(Saved data entries)
-------------------------
Serotonin biosynthesis in Molothrus ater

Class: Aromatic compound metabolism. Proteins placed by automatic annotation (unreviewed entries).

Sub-pathway: serotonin from L-tryptophan
Step 1 of 2: tryptophan 5-monooxygenase (EC 1.14.16.4). Genes: Tph1 (MOLATE_R00573, A0A7L3VIV9)
  (6R)-L-erythro-5,6,7,8-tetrahydrobiopterin + L-tryptophan + O2 = 5-hydroxy-L-tryptophan + (4aS,6R)-4a-hydroxy-L-erythro-5,6,7,8-tetrahydrobiopterin [RHEA:16709]
Serotonin biosynthesis in Oxyruncus cristatus

Class: Aromatic compound metabolism. Proteins placed by automatic annotation (unreviewed entries).

Sub-pathway: serotonin from L-tryptophan
Step 1 of 2: tryptophan 5-monooxygenase (EC 1.14.16.4). Genes: Tph2 (OXYCRI_R06891, A0A7L0ZMK1), Tph1 (OXYCRI_R04049, A0A7L0ZQQ9)
  (6R)-L-erythro-5,6,7,8-tetrahydrobiopterin + L-tryptophan + O2 = 5-hydroxy-L-tryptophan + (4aS,6R)-4a-hydroxy-L-erythro-5,6,7,8-tetrahydrobiopterin [RHEA:16709]
Serotonin biosynthesis in Rissa tridactyla

Class: Aromatic compound metabolism. Proteins placed by automatic annotation (unreviewed entries).

Sub-pathway: serotonin from L-tryptophan
Step 1 of 2: tryptophan 5-monooxygenase (EC 1.14.16.4). Genes: Tph2 (RISTRI_R05134, A0A7L3SWV8), Tph1 (RISTRI_R08358, A0A7L3TK42)
  (6R)-L-erythro-5,6,7,8-tetrahydrobiopterin + L-tryptophan + O2 = 5-hydroxy-L-tryptophan + (4aS,6R)-4a-hydroxy-L-erythro-5,6,7,8-tetrahydrobiopterin [RHEA:16709]
- (r_4306): H+ + NADH + Perillic acid <=> H2O + NAD + Perillyl aldehyde [cytoplasm]. Genes: HFD1
- (r_0084): 5-formyltetrahydrofolic acid + ATP => 5,10-methenyl-THF + ADP + phosphate [cytoplasm]. Genes: FAU1
- (r_4196): H+ + NAD + 2 Ferrocytochrome b5 <=> NADH + 2 Ferricytochrome b5 [endoplasmic reticulum]. Genes: CBR1 or PGA3
- (r_3343): phosphatidate (1-18:1, 2-16:1) + ATP <=> ADP + 1,2-diacylglycerol 3-diphosphate (1-18:1, 2-16:1) [vacuolar membrane]
- (r_2767): cardiolipin (1-18:1, 2-16:1, 3-16:1, 4-16:1) + 1-acylglycerophosphocholine (18:1) <=> monolysocardiolipin (1-18:1, 2-16:1, 4-16:1) + phosphatidylcholine (1-18:1, 2-16:1) [mitochondrion]. Genes: TAZ1
- (r_3001): diglyceride (1-18:0, 2-18:1) + phosphatidylcholine (1-16:1, 2-18:1) <=> triglyceride (1-18:0, 2-18:1, 3-18:1) + 1-acylglycerophosphocholine (16:1) [endoplasmic reticulum membrane]. Genes: LRO1
- (r_0973): UTP + TRX1 => dUTP + H2O + TRX1 disulphide [cytoplasm]. Genes: TRX2
- (r_0648): H2O + inositol-P-ceramide B' (C24) => 1D-myo-inositol 1-phosphate + ceramide-2' (C24) [endoplasmic reticulum]. Genes: ISC1
- (r_2771): cardiolipin (1-18:1, 2-16:1, 3-18:1, 4-16:1) + 1-acylglycerophosphocholine (18:1) <=> monolysocardiolipin (1-18:1, 2-16:1, 4-16:1) + phosphatidylcholine (1-18:1, 2-18:1) [mitochondrion]. Genes: TAZ1
- (r_0354): ATP + glycerone => ADP + dihydroxyacetone phosphate + H+ [cytoplasm]. Genes: DAK1 or DAK2
- (r_2994): diglyceride (1-16:1, 2-18:1) + phosphatidylcholine (1-18:0, 2-18:1) <=> triglyceride (1-16:1, 2-18:1, 3-18:1) + 1-acylglycerophosphocholine (18:0) [endoplasmic reticulum membrane]. Genes: LRO1
- (r_3280): triglyceride (1-16:0, 2-18:1, 3-16:0) + H2O => H+ + palmitate + diglyceride (1-16:0, 2-18:1) [lipid particle]. Genes: TGL4 or TGL5 or LDH1 or TGL3
- (r_2895): diglyceride (1-16:1, 2-16:1) + phosphatidylethanolamine (1-18:1, 2-16:1) <=> triglyceride (1-16:1, 2-16:1, 3-16:1) + 1-acylglycerophosphoethanolamine (18:1) [endoplasmic reticulum membrane]. Genes: LRO1
- (r_4294): H2O + indol-3-ylacetaldehyde + NAD => 2 H+ + indole-3-acetate + NADH [cytoplasm]. Genes: HFD1
- (r_3257): H2O + fecosteryl oleate => fecosterol + H+ + oleate [lipid particle]. Genes: YEH1
- (r_0698): (S)-2,3-epoxysqualene => lanosterol [cytoplasm]. Genes: ERG7
- (r_2953): diglyceride (1-16:0, 2-16:1) + phosphatidylcholine (1-16:1, 2-18:1) <=> triglyceride (1-16:0, 2-16:1, 3-18:1) + 1-acylglycerophosphocholine (16:1) [endoplasmic reticulum membrane]. Genes: LRO1
- (r_3237): H2O + 1,2-diacylglycerol 3-diphosphate (1-16:1, 2-18:1) => phosphate + phosphatidate (1-16:1, 2-18:1) + H+ [Golgi membrane]. Genes: LPP1
- (r_3977): 1000 stearate => 283.4747 fatty acid backbone + 284.48264 C18:0 chain [cytoplasm]
- (r_0852): ATP + L-phenylalanine + tRNA(Phe) => AMP + diphosphate + Phe-tRNA(Phe) [cytoplasm]. Genes: FRS2 and FRS1
- (r_0842): (R)-pantothenate + ATP => (R)-4'-phosphopantothenic acid + ADP + H+ [cytoplasm]. Genes: CAB1
- (r_3293): triglyceride (1-18:1, 2-18:1, 3-16:1) + H2O => H+ + palmitoleate + diglyceride (1-18:1, 2-18:1) [lipid particle]. Genes: TGL4 or TGL5 or LDH1 or TGL3
- (r_0160): acetyl-CoA + isoamylol => coenzyme A + isoamyl acetate [cytoplasm]. Genes: ATF1 or ATF2
- (r_0455): FAD + succinate <=> FADH2 + fumarate [cytoplasm]. Genes: FRD1
- (r_2835): ATP + 1-phosphatidyl-1D-myo-inositol (1-18:1, 2-18:1) => H+ + ADP + 1-phosphatidyl-1D-myo-inositol 4-phosphate (1-18:1, 2-18:1) [vacuolar membrane]. Genes: LSB6
- (r_3125): H2O + 1-phosphatidyl-1D-myo-inositol 3-phosphate (1-16:1, 2-18:1) => phosphate + 1-phosphatidyl-1D-myo-inositol (1-16:1, 2-18:1) [cytoplasm]. Genes: INP52 or INP53 or YMR1
- (r_1009): cis-aconitate <=> trans-aconitate [cytoplasm]
- (r_0323): D-glucitol + NAD => D-fructose + H+ + NADH [cytoplasm]. Genes: SOR1 or SOR2
- (r_2955): diglyceride (1-16:0, 2-16:1) + phosphatidylcholine (1-18:1, 2-18:1) <=> triglyceride (1-16:0, 2-16:1, 3-18:1) + 1-acylglycerophosphocholine (18:1) [endoplasmic reticulum membrane]. Genes: LRO1
- (r_0318): cytosine + H+ + H2O => ammonium + uracil [cytoplasm]. Genes: FCY1
- (r_0132): coenzyme A + ergosteryl palmitoleate <=> palmitoleoyl-CoA(4-) + ergosterol [endoplasmic reticulum membrane]. Genes: ARE1 or ARE2
- (r_3330): H2O + phosphatidylethanolamine (1-18:0, 2-18:1) => H+ + oleate + 1-acylglycerophosphoethanolamine (18:0) [lipid particle]. Genes: TGL4
- (r_3035): H2O + phosphatidylcholine (1-16:1, 2-16:1) => H+ + palmitoleate + 1-acylglycerophosphocholine (16:1) [cell envelope]. Genes: PLB1
- (r_3003): diglyceride (1-18:0, 2-18:1) + phosphatidylcholine (1-18:1, 2-18:1) <=> triglyceride (1-18:0, 2-18:1, 3-18:1) + 1-acylglycerophosphocholine (18:1) [endoplasmic reticulum membrane]. Genes: LRO1
- (r_0708): H2O + leukotriene A4 <=> leukotriene B4 [nucleus]. Genes: LAP2
- (r_0240): H+ + NADPH + oxygen + zymosterol intermediate 1b => H2O + NADP(+) + zymosterol intermediate 1c [cytoplasm]. Genes: ERG25
- (r_2580): CDP-diacylglycerol (1-16:1, 2-18:1) + phosphatidylglycerol (1-18:0, 2-16:1) => H+ + CMP + cardiolipin (1-16:1, 2-18:1, 3-18:0, 4-16:1) [mitochondrion]. Genes: CRD1
- (r_0949): alpha-D-ribose 1-phosphate(2-) + guanine <=> guanosine + phosphate [cytoplasm]. Genes: PNP1
- (r_0965): ATP + riboflavin => ADP + FMN + H+ [cytoplasm]. Genes: FMN1
- (r_0219): 4-phospho-L-aspartate + H+ + NADPH => L-aspartate 4-semialdehyde + NADP(+) + phosphate [cytoplasm]. Genes: HOM2
- (r_0569): diphosphate + H2O => H+ + 2 phosphate [mitochondrion]. Genes: PPA2
- (r_2778): monolysocardiolipin (1-18:1, 2-16:1, 4-18:1) + phosphatidylcholine (1-18:0, 2-18:1) <=> 1-acylglycerophosphocholine (18:0) + cardiolipin (1-18:1, 2-16:1, 3-18:1, 4-18:1) [mitochondrion]. Genes: TAZ1
- (r_0701): ATP + L-leucine + tRNA(Leu) => AMP + diphosphate + Leu-tRNA(Leu) [cytoplasm]. Genes: CDC60
- (r_0657): H2O + isobutyl acetate => acetate + H+ + isobutanol [cytoplasm]. Genes: IAH1
- (r_2452): CDP-diacylglycerol (1-18:0, 2-18:1) + L-serine => H+ + CMP + phosphatidyl-L-serine (1-18:0, 2-18:1) [endoplasmic reticulum membrane]. Genes: CHO1
- (r_0191): 3 H+ + H2O + urea-1-carboxylic acid => 2 ammonium + 2 carbon dioxide [cytoplasm]. Genes: DUR12
- (r_3106): H2O + phosphatidylcholine (1-18:0, 2-16:1) => choline + H+ + phosphatidate (1-18:0, 2-16:1) [cell envelope]. Genes: SPO14
- (r_0642): H2O + inositol phosphomannosylinositol phosphoceramide C (C24) => ceramide-3 (C24) + mannose-(1D-myo-inositol 1-phosphate)2 [mitochondrion]. Genes: ISC1
- (r_3224): H2O + 1,2-diacylglycerol 3-diphosphate (1-16:0, 2-16:1) => phosphatidate (1-16:0, 2-16:1) + phosphate + H+ [vacuolar membrane]. Genes: DPP1
- (r_2599): H2O + cardiolipin (1-16:0, 2-18:1, 3-18:1, 4-16:1) => H+ + palmitate + monolysocardiolipin (2-18:1, 3-18:1, 4-16:1) [mitochondrion]. Genes: CLD1
- (r_3339): phosphatidate (1-18:1, 2-18:1) + ATP <=> ADP + 1,2-diacylglycerol 3-diphosphate (1-18:1, 2-18:1) [Golgi membrane]
- (r_2621): cardiolipin (1-16:1, 2-16:1, 3-16:0, 4-16:1) + 1-acylglycerophosphocholine (16:1) <=> monolysocardiolipin (2-16:1, 3-16:0, 4-16:1) + phosphatidylcholine (1-16:1, 2-16:1) [mitochondrion]. Genes: TAZ1
- (r_2958): diglyceride (1-16:1, 2-16:1) + phosphatidylcholine (1-18:0, 2-16:1) <=> triglyceride (1-16:1, 2-16:1, 3-16:1) + 1-acylglycerophosphocholine (18:0) [endoplasmic reticulum membrane]. Genes: LRO1
- (r_0147): ATP => 3',5'-cyclic AMP + diphosphate [cytoplasm]. Genes: CYR1
- (r_3153): H2O + 1-phosphatidyl-1D-myo-inositol 4-phosphate (1-16:1, 2-16:1) => phosphate + 1-phosphatidyl-1D-myo-inositol (1-16:1, 2-16:1) [cytoplasm]. Genes: INP52 or INP53
- (r_1029): 2-oxoglutarate + oxygen + taurine => aminoacetaldehyde + carbon dioxide + H+ + succinate + sulphite [cytoplasm]. Genes: JLP1
- (r_0843): (R)-pantoate + ATP + beta-alanine => (R)-pantothenate + AMP + diphosphate + H+ [cytoplasm]. Genes: PAN6
- (r_0116): FMN + H2O => phosphate + riboflavin [extracellular region]. Genes: PHO3 or PHO5 or PHO11 or PHO12
- (r_2420): stearoyl-CoA + diglyceride (1-18:0, 2-16:1) => coenzyme A + triglyceride (1-18:0, 2-16:1, 3-18:0) [lipid particle]. Genes: DGA1
- (r_2324): H+ + NADPH + acylglycerone phosphate (16:0) => NADP(+) + 1-acyl-sn-glycerol 3-phosphate (16:0) [endoplasmic reticulum membrane]. Genes: AYR1
- (r_2177): H+ + NADPH + trans-octadec-2-enoyl-CoA => stearoyl-CoA + NADP(+) [endoplasmic reticulum membrane]. Genes: TSC13
- (r_0892): 1,3-bisphospho-D-glycerate + ADP <=> 3-phosphonato-D-glycerate(3-) + ATP [cytoplasm]. Genes: PGK1
- (r_0544): L-homocysteine + S-adenosyl-L-methionine => H+ + L-methionine + S-adenosyl-L-homocysteine [cytoplasm]. Genes: MHT1 or SAM4
- (r_0244): ergosta-5,7,22,24(28)-tetraen-3beta-ol + H+ + NADPH => ergosterol + NADP(+) [endoplasmic reticulum]. Genes: ERG4
- (r_2989): diglyceride (1-16:1, 2-18:1) + phosphatidylcholine (1-16:1, 2-16:1) <=> triglyceride (1-16:1, 2-18:1, 3-16:1) + 1-acylglycerophosphocholine (16:1) [endoplasmic reticulum membrane]. Genes: LRO1
- (r_2213): coenzyme A + ATP + behenate <=> docosanoyl-CoA + AMP + diphosphate [endoplasmic reticulum membrane]. Genes: FAT1
- (r_2074): ATP + thymidine => ADP + dTMP + H+ [cytoplasm]
- (r_0237): H+ + NADPH + zymosterol intermediate 2 => NADP(+) + zymosterol [cytoplasm]. Genes: ERG27
- (r_0982): D-ribulose 5-phosphate <=> ribose-5-phosphate [cytoplasm]. Genes: RKI1
- (r_3005): diglyceride (1-18:1, 2-18:1) + phosphatidylcholine (1-16:1, 2-16:1) <=> triglyceride (1-18:1, 2-18:1, 3-16:1) + 1-acylglycerophosphocholine (16:1) [endoplasmic reticulum membrane]. Genes: LRO1
- (r_3295): triglyceride (1-18:1, 2-18:1, 3-18:1) + H2O => H+ + oleate + diglyceride (1-18:1, 2-18:1) [lipid particle]. Genes: TGL4 or TGL5 or LDH1 or TGL3
cutin biosynthesis
- H2O [extracellular] + palmitoyl-CoA [extracellular] + 5.79028e-05 prot_KAI7843720.1 [0] -> H+ [extracellular] + CoA [extracellular] + palmitate [extracellular]. palmitoyl-CoA hydrolase;Acyl-coenzyme A thioesterase 8;acyl-coenzyme A thioester hydrolase;Cytosolic acyl coenzyme A thioester hydrolase-like;palmitoyl-CoA thioesterase (EC 3.1.2.2), encoded by KAI7840948.1.

sporopollenin precursors biosynthesis
- H2O [extracellular] + palmitoyl-CoA [extracellular] + 5.79028e-05 prot_KAI7843720.1 [0] -> H+ [extracellular] + CoA [extracellular] + palmitate [extracellular]. palmitoyl-CoA hydrolase;Acyl-coenzyme A thioesterase 8;acyl-coenzyme A thioester hydrolase;Cytosolic acyl coenzyme A thioester hydrolase-like;palmitoyl-CoA thioesterase (EC 3.1.2.2), encoded by KAI7840948.1.

1,5-anhydrofructose degradation
- ATP + D-mannopyranose -> ADP + H+ + CPD-15979 in the mitochondrion. ATP:D-mannose 6-phosphotransferase;mannokinase;hexokinase (EC 2.7.1.7), encoded by KAI7840174.1.
- D-glucopyranose-6-phosphate [cytoplasm] -> pmet_PGLUCISOM-RXN [0]. glucose-6-phosphate isomerase;phosphoglucose isomerase;phosphohexose isomerase;glucose 6-phosphate isomerase;Glucose-6-phosphate isomerase (EC 5.3.1.9), encoded by KAI7835527.1 and KAI7837397.1. Closed in the default model.

mannitol degradation II
- ATP + D-mannopyranose -> ADP + H+ + CPD-15979 in the mitochondrion. ATP:D-mannose 6-phosphotransferase;mannokinase;hexokinase (EC 2.7.1.7), encoded by KAI7840174.1.

CMP-2-keto-3-deoxy-D-glycero-D-galacto-nononate biosynthesis
- ATP + D-mannopyranose -> ADP + H+ + CPD-15979 in the mitochondrion. ATP:D-mannose 6-phosphotransferase;mannokinase;hexokinase (EC 2.7.1.7), encoded by KAI7840174.1.

2-deoxy-D-ribose degradation II
- ATP + CoA + acetoacetate -> AMP + diphosphate + acetoacetyl-CoA in the peroxisome. Acetoacetate:CoA ligase (AMP-forming) (EC 6.2.1.16), encoded by KAI7841884.1.

S-methyl-5'-thioadenosine degradation IV
- H2O [cytoplasm] + S-methyl-5'-thioadenosine [cytoplasm] + 0.000195695 prot_KAI7841107.1 [0] -> adenine [cytoplasm] + 5-(methylsulfanyl)-alpha-D-ribose [cytoplasm]. 5'-methylthioadenosine nucleosidase;MTA nucleosidase (EC 3.2.2.9, 3.2.2.16), encoded by KAI7841136.1.

D-xylose degradation II
- NADPH [cytoplasm] + H+ [cytoplasm] + D-Xylose [cytoplasm] -> pmet_RXN-8773 [0]. D-xylose reductase (EC 1.1.1.431), encoded by KAI7845264.1 or KAI7845401.1 or KAI7840058.1 or KAI7845228.1.

phospholipid remodeling (phosphatidylethanolamine, yeast)
- sn-glycero-3-phosphoethanolamine [cytoplasm] + H2O [cytoplasm] -> pmet_RXN-14160 [0]. glycerophosphodiester phosphodiesterase;L-1-glycerophophorylethanolamine phosphodiesterase (EC 3.1.4.46, 3.1.4.2), encoded by KAI7836303.1 and KAI7840588.1 and KAI7840589.1.

adenosylcobalamin salvage from cobalamin
- CPD-20905 + ATP -> B12-Corrinoid-Adenosyltranferase + triphosphate in the endoplasmicReticulum. cob(I)alamin adenosyltransferase, encoded by KAI7843305.1.

glucose and glucose-1-phosphate degradation
- D-glucono-1,5-lactone [cytoplasm] + H2O [cytoplasm] + 4.86403e-06 prot_KAI7840589.1 [0] -> D-gluconate [cytoplasm] + H+ [cytoplasm]. gluconolactonase (EC 3.1.1.17), encoded by KAI7843164.1.
- D-glucopyranose-6-phosphate -> alpha-D-glucopyranose 1-phosphate in the cytoplasm. phosphoglucomutase;alpha-phosphoglucomutase (EC 5.4.2.2), encoded by KAI7841900.1 and KAI7844144.1.

glucose degradation (oxidative)
- D-glucono-1,5-lactone [cytoplasm] + H2O [cytoplasm] + 4.86403e-06 prot_KAI7840589.1 [0] -> D-gluconate [cytoplasm] + H+ [cytoplasm]. gluconolactonase (EC 3.1.1.17), encoded by KAI7843164.1.

L-ascorbate biosynthesis VI (engineered pathway)
- D-glucono-1,5-lactone [cytoplasm] + H2O [cytoplasm] + 4.86403e-06 prot_KAI7840589.1 [0] -> D-gluconate [cytoplasm] + H+ [cytoplasm]. gluconolactonase (EC 3.1.1.17), encoded by KAI7843164.1.
Pantothenate/CoA biosynthesis in Thermochromatium tepidum ATCC 43061

Genome GCF_009664085.1 (Gammaproteobacteria); 7 of 13 orthologous groups present.

- PanB, Ketopantoate hydroxymethyltransferase (COG0413; EC 2.1.2.11): E6P07_RS02685 (WP_153974183.1, 267 aa)
  (6R)-5,10-methylene-5,6,7,8-tetrahydrofolate + 3-methyl-2-oxobutanoate + H2O = 2-dehydropantoate + (6S)-5,6,7,8-tetrahydrofolate
- PanE, Ketopantoate reductase (COG1893; EC 1.1.1.169): E6P07_RS03405 (WP_153974318.1, 317 aa)
  (R)-pantoate + NADP(+) = 2-dehydropantoate + NADPH + H(+)
- PanD, Aspartate 1-decarboxylase (COG0853; EC 4.1.1.11): E6P07_RS02085 (WP_153974075.1, 126 aa)
  L-aspartate + H(+) = beta-alanine + CO2
- PanC, Pantothenate synthetase (pantoate--beta-alanine ligase, AMP-forming) (COG0414; EC 6.3.2.1): E6P07_RS02690 (WP_153974184.1, 290 aa)
  (R)-pantoate + beta-alanine + ATP = (R)-pantothenate + AMP + diphosphate + H(+)
- CoaBC, Phosphopantothenoylcysteine synthetase (COG0452; EC 4.1.1.36;EC 6.3.2.5): E6P07_RS10090 (WP_153975490.1, 403 aa)
  N-[(R)-4-phosphopantothenoyl]-L-cysteine + H(+) = (R)-4'-phosphopantetheine + CO2; (R)-4'-phosphopantothenate + L-cysteine + CTP = N-[(R)-4-phosphopantothenoyl]-L-cysteine + CMP + diphosphate + H(+)
- CoaD, Phosphopantetheine adenylyltransferase (COG0669; EC 2.7.7.3): E6P07_RS10870 (WP_153975626.1, 158 aa)
  (R)-4'-phosphopantetheine + ATP + H(+) = 3'-dephospho-CoA + diphosphate
- CoaE, Dephospho-CoA kinase (COG0237; EC 2.7.1.24): E6P07_RS02715 (WP_153974189.1, 208 aa)
  3'-dephospho-CoA + ATP = ADP + CoA + H(+)
Not found in this genome: GadA (COG0076), aPPS (COG1701), CoaA (COG1072), PanK (COG5146), PoK (COG1829), CAB4 (COG1019)
Organism: Methanosarcina mazei Go1, genome GCF_000007065.1 (Euryarchaeota); 6 of 13 orthologous groups of one pathway present.

- GadA, Aspartate 1-decarboxylase (COG0076; EC 4.1.1.11): MM_RS06835 (WP_011033263.1, 398 aa)
- aPPS, Archaeal pantothenate synthetase (pantoate--beta-alanine ligase, ADP-forming) (COG1701; EC 6.3.2.44): MM_RS11830 (WP_011034208.1, 253 aa)
- PoK, Archaeal pantoate kinase (COG1829; EC 2.7.1.169): MM_RS11835 (WP_011034209.1, 300 aa)
- CoaBC, Phosphopantothenoylcysteine synthetase (COG0452; EC 4.1.1.36;EC 6.3.2.5): MM_RS11840 (WP_226987590.1, 470 aa)
- CAB4, Phosphopantetheine adenylyltransferase (COG1019; EC 2.7.7.3): MM_RS02455 (WP_011032411.1, 154 aa)
- CoaE, Dephospho-CoA kinase (COG0237; EC 2.7.1.24): MM_RS06820 (WP_011033259.1, 186 aa)
Not found in this genome: PanB (COG0413), PanE (COG1893), PanD (COG0853), PanC (COG0414), CoaA (COG1072), PanK (COG5146), CoaD (COG0669)

Pathway or system: Pantothenate/CoA biosynthesis.
Pantothenate/CoA biosynthesis in Psychroserpens ponticola MSW6

Genome GCF_023556315.2 (Bacteroidota); 7 of 13 orthologous groups present.

- PanB, Ketopantoate hydroxymethyltransferase (COG0413; EC 2.1.2.11): MUN68_RS10060 (WP_249996685.1, 272 aa)
  (6R)-5,10-methylene-5,6,7,8-tetrahydrofolate + 3-methyl-2-oxobutanoate + H2O = 2-dehydropantoate + (6S)-5,6,7,8-tetrahydrofolate
- PanD, Aspartate 1-decarboxylase (COG0853; EC 4.1.1.11): MUN68_RS15575 (WP_249993212.1, 116 aa)
  L-aspartate + H(+) = beta-alanine + CO2
- GadA, Aspartate 1-decarboxylase (COG0076; EC 4.1.1.11): MUN68_RS03040 (WP_249995244.1, 456 aa), MUN68_RS09575 (WP_249997082.1, 498 aa), MUN68_RS13635 (WP_249996823.1, 453 aa)
  L-aspartate + H(+) = beta-alanine + CO2
- PanC, Pantothenate synthetase (pantoate--beta-alanine ligase, AMP-forming) (COG0414; EC 6.3.2.1): MUN68_RS15580 (WP_249993211.1, 283 aa)
  (R)-pantoate + beta-alanine + ATP = (R)-pantothenate + AMP + diphosphate + H(+)
- CoaBC, Phosphopantothenoylcysteine synthetase (COG0452; EC 4.1.1.36;EC 6.3.2.5): MUN68_RS10585 (WP_249996570.1, 403 aa)
  N-[(R)-4-phosphopantothenoyl]-L-cysteine + H(+) = (R)-4'-phosphopantetheine + CO2; (R)-4'-phosphopantothenate + L-cysteine + CTP = N-[(R)-4-phosphopantothenoyl]-L-cysteine + CMP + diphosphate + H(+)
- CoaD, Phosphopantetheine adenylyltransferase (COG0669; EC 2.7.7.3): MUN68_RS12925 (WP_249995972.1, 151 aa)
  (R)-4'-phosphopantetheine + ATP + H(+) = 3'-dephospho-CoA + diphosphate
- CoaE, Dephospho-CoA kinase (COG0237; EC 2.7.1.24): MUN68_RS10540 (WP_249996581.1, 199 aa)
  3'-dephospho-CoA + ATP = ADP + CoA + H(+)
Not found in this genome: PanE (COG1893), aPPS (COG1701), CoaA (COG1072), PanK (COG5146), PoK (COG1829), CAB4 (COG1019)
-------------------------
> Task prompt: Both end lines included, restate word for word the lines above from the line with "phospholipid remodeling (phosphatidylethanolamine, yeast)" to the line with "adenosylcobalamin salvage from cobalamin", and nothing else.

> Task response:
phospholipid remodeling (phosphatidylethanolamine, yeast)
- sn-glycero-3-phosphoethanolamine [cytoplasm] + H2O [cytoplasm] -> pmet_RXN-14160 [0]. glycerophosphodiester phosphodiesterase;L-1-glycerophophorylethanolamine phosphodiesterase (EC 3.1.4.46, 3.1.4.2), encoded by KAI7836303.1 and KAI7840588.1 and KAI7840589.1.

adenosylcobalamin salvage from cobalamin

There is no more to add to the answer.